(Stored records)
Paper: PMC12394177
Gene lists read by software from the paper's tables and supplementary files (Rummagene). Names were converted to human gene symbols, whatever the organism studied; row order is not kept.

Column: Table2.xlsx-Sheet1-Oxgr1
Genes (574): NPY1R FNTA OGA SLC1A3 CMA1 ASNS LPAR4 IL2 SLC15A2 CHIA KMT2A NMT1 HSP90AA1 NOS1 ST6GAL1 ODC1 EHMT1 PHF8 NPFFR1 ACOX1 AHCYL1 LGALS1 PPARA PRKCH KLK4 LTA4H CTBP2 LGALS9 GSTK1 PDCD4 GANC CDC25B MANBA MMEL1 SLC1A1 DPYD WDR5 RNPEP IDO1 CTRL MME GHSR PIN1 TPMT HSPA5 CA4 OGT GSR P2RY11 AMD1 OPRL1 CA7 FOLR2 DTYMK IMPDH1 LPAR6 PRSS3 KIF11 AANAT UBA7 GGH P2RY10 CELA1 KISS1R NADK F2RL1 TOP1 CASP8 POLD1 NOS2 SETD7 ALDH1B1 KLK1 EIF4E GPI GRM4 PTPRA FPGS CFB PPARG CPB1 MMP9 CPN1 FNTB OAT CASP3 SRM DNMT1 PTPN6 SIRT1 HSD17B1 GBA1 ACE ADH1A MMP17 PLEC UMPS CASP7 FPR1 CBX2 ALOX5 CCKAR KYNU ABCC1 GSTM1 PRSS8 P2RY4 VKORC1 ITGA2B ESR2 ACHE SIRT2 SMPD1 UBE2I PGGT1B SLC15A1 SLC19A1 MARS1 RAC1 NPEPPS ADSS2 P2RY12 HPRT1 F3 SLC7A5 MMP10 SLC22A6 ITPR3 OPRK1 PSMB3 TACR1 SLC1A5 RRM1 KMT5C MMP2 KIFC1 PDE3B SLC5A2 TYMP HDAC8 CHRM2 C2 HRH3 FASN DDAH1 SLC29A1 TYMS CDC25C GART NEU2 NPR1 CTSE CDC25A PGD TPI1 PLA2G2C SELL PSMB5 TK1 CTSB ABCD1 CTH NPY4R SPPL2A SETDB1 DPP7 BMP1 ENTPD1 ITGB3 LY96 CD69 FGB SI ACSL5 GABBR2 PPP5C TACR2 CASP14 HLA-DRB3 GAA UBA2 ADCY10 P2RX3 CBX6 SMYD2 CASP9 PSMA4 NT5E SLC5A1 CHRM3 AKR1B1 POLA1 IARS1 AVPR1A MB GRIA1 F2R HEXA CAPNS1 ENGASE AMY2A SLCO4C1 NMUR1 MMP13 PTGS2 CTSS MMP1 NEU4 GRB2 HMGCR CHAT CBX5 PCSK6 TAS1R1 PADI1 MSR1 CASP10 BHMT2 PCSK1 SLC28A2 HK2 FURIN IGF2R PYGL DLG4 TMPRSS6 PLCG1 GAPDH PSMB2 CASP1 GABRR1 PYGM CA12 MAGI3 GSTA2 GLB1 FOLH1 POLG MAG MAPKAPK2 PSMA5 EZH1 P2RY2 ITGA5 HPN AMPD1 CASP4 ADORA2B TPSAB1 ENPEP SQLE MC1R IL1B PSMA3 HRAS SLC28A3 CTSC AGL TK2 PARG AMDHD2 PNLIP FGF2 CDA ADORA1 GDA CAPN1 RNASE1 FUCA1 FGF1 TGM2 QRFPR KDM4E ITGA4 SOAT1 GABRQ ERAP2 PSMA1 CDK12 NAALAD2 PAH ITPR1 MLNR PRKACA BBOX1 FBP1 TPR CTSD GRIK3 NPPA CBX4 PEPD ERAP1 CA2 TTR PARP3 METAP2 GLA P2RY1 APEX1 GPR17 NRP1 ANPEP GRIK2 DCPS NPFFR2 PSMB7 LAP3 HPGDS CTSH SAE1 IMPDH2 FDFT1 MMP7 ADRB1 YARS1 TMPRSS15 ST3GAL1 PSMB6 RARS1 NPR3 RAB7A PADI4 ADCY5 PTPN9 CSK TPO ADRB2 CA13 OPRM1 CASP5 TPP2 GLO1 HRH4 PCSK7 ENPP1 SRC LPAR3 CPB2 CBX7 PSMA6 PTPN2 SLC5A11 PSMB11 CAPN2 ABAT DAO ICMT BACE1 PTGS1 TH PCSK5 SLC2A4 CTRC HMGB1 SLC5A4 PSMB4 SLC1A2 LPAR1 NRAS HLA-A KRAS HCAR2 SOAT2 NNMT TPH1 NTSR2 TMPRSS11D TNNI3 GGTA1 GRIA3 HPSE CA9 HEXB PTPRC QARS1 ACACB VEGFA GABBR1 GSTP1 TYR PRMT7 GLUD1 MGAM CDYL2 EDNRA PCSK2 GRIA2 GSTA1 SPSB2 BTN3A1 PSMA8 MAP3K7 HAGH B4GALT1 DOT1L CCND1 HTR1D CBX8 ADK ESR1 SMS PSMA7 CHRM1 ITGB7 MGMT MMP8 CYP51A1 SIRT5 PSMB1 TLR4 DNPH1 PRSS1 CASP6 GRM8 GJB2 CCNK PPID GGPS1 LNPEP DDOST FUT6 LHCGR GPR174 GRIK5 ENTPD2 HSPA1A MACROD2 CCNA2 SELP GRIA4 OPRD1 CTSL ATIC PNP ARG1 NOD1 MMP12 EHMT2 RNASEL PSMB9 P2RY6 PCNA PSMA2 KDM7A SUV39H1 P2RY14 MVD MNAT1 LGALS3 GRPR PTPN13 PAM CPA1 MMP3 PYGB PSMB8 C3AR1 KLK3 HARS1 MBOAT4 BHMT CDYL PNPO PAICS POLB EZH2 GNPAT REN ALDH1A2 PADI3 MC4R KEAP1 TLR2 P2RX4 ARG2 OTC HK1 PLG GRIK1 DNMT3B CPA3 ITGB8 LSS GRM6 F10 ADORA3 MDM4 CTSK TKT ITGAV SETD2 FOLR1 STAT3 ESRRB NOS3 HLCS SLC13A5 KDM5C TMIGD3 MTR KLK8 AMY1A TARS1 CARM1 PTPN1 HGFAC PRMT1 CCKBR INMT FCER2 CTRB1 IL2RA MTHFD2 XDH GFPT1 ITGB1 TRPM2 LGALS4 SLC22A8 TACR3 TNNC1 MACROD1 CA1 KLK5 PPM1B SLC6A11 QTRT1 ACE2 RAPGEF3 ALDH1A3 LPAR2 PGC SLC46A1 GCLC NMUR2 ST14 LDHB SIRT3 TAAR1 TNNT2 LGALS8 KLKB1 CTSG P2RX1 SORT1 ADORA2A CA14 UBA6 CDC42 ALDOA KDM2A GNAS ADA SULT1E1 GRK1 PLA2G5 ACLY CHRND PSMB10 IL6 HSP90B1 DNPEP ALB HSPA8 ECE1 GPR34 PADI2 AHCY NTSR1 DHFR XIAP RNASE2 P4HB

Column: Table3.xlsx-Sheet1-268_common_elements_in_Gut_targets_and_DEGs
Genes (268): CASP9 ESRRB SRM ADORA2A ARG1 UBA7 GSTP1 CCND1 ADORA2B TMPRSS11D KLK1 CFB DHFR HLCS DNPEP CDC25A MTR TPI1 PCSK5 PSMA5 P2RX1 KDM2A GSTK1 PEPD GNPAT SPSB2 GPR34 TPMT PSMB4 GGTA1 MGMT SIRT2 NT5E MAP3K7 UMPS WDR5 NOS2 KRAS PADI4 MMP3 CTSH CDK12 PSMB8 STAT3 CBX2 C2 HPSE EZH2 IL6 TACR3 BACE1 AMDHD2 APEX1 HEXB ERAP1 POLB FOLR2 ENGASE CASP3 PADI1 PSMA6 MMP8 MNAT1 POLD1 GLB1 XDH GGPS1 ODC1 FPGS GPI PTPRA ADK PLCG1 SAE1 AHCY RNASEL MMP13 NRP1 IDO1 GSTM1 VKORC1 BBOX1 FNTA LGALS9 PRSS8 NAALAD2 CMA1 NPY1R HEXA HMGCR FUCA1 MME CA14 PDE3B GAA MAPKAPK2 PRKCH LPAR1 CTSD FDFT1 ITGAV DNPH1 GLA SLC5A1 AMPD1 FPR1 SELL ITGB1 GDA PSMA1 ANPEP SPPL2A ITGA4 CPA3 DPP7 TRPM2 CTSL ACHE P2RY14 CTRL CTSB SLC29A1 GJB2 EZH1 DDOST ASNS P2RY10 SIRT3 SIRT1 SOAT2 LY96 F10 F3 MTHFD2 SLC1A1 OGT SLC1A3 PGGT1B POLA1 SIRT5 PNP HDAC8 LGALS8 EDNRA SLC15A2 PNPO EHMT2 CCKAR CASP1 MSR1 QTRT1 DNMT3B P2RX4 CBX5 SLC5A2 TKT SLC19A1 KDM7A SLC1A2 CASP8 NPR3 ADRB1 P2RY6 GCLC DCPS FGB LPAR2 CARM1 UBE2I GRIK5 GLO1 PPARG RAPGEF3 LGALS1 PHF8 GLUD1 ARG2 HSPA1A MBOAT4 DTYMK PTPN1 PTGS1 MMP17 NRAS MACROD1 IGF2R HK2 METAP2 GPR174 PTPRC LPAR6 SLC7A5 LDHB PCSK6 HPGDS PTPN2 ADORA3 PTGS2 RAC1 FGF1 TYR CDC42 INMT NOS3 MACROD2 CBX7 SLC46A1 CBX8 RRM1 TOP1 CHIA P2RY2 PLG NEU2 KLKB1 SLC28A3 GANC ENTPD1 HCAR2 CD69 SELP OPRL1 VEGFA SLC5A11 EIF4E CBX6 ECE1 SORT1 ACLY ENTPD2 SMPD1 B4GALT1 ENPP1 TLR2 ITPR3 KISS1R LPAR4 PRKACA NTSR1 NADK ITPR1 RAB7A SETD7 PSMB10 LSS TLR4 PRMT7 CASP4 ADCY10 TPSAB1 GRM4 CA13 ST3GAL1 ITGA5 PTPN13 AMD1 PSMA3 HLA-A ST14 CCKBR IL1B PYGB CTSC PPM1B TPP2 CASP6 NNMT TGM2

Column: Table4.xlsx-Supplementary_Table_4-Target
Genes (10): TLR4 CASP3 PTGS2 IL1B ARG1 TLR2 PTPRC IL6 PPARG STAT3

**What is required:** Reproduce the lines of the entries above from the one with "Gene lists read" to the one with "Column: Table2.xlsx-Sheet1-Oxgr1", both included, exactly and without any other line.

**Result:**
Gene lists read by software from the paper's tables and supplementary files (Rummagene). Names were converted to human gene symbols, whatever the organism studied; row order is not kept.

Column: Table2.xlsx-Sheet1-Oxgr1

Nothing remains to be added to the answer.